Go through the data below and return each line where the string "Ammonium" appears.

---- Records for processing

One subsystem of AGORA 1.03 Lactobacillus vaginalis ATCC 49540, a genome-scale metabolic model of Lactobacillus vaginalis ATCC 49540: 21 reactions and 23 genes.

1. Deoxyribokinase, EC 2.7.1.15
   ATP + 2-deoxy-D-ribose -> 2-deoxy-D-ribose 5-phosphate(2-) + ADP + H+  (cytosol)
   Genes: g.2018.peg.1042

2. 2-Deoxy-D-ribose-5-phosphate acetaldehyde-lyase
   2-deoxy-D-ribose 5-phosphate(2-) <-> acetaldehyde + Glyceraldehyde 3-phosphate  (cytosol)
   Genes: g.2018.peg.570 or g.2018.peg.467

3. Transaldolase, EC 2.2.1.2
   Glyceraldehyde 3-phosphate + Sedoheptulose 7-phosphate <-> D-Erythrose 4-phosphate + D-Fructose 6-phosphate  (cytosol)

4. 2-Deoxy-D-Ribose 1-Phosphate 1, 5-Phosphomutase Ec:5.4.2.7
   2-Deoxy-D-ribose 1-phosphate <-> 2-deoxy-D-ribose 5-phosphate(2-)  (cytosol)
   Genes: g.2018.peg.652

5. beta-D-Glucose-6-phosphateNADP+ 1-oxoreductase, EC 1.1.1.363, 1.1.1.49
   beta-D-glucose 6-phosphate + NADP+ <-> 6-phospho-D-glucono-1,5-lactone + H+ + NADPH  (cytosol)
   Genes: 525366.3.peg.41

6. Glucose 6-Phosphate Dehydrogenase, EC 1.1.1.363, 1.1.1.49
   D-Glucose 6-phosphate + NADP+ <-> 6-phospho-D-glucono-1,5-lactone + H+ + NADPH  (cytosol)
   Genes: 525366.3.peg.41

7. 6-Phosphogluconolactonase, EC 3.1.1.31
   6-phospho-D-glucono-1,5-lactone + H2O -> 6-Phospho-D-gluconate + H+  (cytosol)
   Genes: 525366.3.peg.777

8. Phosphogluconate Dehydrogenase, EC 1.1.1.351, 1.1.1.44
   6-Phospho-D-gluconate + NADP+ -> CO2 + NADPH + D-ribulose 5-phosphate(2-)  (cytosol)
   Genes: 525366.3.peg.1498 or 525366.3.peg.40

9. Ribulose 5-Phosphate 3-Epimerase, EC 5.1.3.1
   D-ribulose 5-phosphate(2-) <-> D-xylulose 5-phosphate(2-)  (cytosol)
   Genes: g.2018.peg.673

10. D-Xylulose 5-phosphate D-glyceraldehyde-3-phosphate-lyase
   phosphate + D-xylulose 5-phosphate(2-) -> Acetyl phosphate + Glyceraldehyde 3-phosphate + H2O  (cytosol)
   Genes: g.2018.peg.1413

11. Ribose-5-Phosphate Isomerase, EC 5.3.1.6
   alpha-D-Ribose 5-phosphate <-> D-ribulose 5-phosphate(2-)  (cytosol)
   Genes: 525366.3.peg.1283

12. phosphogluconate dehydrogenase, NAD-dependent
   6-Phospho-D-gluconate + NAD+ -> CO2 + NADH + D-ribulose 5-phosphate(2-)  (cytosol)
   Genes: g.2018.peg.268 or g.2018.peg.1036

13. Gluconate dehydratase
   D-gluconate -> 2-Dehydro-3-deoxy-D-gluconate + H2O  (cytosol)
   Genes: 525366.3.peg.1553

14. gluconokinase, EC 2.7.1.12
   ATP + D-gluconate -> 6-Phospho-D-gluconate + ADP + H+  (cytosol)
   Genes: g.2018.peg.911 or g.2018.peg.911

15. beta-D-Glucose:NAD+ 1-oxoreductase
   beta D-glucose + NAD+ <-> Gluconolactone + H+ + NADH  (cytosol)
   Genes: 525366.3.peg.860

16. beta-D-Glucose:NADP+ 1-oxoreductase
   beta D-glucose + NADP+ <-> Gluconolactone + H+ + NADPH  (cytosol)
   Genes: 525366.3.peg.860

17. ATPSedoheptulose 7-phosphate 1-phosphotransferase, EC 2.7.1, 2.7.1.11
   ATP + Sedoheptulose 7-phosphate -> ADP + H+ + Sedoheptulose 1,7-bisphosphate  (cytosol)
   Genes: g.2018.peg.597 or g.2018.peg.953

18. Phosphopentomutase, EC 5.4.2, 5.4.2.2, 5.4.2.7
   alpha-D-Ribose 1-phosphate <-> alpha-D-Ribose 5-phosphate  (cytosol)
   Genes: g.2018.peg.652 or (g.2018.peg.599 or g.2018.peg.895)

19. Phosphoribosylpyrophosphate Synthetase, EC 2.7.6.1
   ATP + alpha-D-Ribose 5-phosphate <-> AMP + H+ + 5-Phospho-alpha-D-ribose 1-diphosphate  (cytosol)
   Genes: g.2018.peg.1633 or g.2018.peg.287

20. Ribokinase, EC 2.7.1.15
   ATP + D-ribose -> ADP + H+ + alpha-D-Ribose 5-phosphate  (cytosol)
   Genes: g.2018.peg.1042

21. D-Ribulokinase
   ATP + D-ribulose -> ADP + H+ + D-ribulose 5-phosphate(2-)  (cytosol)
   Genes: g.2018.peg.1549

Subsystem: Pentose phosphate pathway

--------
---- Records for processing

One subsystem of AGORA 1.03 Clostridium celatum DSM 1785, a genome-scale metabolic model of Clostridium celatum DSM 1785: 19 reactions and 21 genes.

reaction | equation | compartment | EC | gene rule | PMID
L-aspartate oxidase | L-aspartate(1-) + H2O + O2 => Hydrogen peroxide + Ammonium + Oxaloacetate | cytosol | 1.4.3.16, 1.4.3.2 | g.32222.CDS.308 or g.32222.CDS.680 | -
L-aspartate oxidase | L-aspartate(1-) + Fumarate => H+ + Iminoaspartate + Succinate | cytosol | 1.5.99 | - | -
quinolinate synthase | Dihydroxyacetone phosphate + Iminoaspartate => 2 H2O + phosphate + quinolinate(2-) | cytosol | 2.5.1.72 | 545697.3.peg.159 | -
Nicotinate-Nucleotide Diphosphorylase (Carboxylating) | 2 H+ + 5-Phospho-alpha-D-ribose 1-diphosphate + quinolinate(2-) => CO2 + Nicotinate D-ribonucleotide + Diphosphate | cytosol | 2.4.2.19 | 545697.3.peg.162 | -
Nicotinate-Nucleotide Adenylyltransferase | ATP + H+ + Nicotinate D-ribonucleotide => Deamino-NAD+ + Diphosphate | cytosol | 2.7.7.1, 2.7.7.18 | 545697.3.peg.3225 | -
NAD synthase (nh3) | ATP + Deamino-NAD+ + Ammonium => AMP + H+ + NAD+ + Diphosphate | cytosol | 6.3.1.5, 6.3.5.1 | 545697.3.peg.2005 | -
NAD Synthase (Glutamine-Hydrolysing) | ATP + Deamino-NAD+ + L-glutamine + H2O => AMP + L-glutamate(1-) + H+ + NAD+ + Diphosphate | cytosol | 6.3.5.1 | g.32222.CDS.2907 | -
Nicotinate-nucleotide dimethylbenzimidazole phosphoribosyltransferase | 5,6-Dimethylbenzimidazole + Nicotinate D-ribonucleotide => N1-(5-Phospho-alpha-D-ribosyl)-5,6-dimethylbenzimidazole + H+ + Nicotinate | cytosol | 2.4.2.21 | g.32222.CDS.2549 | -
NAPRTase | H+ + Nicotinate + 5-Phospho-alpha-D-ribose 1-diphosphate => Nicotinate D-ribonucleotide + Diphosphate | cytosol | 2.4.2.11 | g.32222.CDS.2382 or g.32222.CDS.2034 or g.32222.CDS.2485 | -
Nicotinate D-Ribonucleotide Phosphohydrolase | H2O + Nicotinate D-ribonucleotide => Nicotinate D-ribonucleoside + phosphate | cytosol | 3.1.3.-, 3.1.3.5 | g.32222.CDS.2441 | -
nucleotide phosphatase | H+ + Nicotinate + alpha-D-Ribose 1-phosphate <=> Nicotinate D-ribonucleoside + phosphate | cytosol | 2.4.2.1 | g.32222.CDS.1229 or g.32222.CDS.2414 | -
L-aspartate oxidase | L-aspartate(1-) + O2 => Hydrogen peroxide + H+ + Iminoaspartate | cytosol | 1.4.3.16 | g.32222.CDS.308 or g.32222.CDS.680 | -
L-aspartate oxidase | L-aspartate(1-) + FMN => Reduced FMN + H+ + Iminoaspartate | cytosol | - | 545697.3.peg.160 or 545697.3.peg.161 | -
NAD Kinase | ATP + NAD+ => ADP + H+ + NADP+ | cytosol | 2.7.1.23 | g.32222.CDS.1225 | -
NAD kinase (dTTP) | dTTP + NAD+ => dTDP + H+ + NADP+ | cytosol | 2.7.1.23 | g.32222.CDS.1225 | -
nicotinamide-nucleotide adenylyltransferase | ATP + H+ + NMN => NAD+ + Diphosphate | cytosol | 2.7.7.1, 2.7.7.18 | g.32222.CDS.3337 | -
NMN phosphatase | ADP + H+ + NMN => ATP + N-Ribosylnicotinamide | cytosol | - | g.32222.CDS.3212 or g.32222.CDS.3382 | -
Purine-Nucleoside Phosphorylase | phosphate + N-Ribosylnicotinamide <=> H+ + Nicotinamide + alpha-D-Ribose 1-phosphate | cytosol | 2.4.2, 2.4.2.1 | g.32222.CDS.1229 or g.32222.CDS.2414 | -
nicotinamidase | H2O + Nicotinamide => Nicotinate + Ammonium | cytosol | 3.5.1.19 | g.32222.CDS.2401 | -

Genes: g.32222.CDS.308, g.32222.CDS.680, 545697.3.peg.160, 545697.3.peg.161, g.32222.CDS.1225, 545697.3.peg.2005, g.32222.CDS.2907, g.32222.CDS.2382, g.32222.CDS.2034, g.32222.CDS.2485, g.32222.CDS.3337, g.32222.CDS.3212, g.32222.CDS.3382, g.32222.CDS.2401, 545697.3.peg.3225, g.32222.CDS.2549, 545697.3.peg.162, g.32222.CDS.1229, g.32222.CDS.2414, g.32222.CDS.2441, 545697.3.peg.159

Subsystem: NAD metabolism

--------
---- Records for processing

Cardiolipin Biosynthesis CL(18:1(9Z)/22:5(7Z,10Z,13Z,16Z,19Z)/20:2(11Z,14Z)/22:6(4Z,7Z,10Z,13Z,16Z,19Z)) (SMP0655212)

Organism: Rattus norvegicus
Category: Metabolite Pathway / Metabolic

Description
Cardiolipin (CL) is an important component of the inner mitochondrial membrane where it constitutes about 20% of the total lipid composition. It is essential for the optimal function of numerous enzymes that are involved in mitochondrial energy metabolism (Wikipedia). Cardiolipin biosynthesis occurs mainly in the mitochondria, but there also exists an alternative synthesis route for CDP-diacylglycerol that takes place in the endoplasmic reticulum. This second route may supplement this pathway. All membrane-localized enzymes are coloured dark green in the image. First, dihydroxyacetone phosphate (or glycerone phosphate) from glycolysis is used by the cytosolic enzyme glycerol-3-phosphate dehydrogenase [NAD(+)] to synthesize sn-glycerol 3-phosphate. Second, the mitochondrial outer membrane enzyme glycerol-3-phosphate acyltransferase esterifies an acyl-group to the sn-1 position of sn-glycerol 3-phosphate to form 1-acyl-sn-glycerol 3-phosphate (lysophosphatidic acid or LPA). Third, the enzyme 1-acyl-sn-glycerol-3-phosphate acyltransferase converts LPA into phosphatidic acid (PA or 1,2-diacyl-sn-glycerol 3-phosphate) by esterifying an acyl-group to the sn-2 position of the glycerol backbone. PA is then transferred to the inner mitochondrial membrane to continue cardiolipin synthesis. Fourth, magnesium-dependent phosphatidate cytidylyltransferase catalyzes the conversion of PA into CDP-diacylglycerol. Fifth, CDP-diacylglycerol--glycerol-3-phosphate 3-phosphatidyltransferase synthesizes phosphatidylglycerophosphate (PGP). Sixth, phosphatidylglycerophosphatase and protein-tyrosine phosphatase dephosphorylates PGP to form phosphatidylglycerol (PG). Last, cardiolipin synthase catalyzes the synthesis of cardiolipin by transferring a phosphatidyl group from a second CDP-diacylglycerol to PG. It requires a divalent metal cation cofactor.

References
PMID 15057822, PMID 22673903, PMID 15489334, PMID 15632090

--------

• _Task output_
L-aspartate oxidase | L-aspartate(1-) + H2O + O2 => Hydrogen peroxide + Ammonium + Oxaloacetate | cytosol | 1.4.3.16, 1.4.3.2 | g.32222.CDS.308 or g.32222.CDS.680 | -
NAD synthase (nh3) | ATP + Deamino-NAD+ + Ammonium => AMP + H+ + NAD+ + Diphosphate | cytosol | 6.3.1.5, 6.3.5.1 | 545697.3.peg.2005 | -
nicotinamidase | H2O + Nicotinamide => Nicotinate + Ammonium | cytosol | 3.5.1.19 | g.32222.CDS.2401 | -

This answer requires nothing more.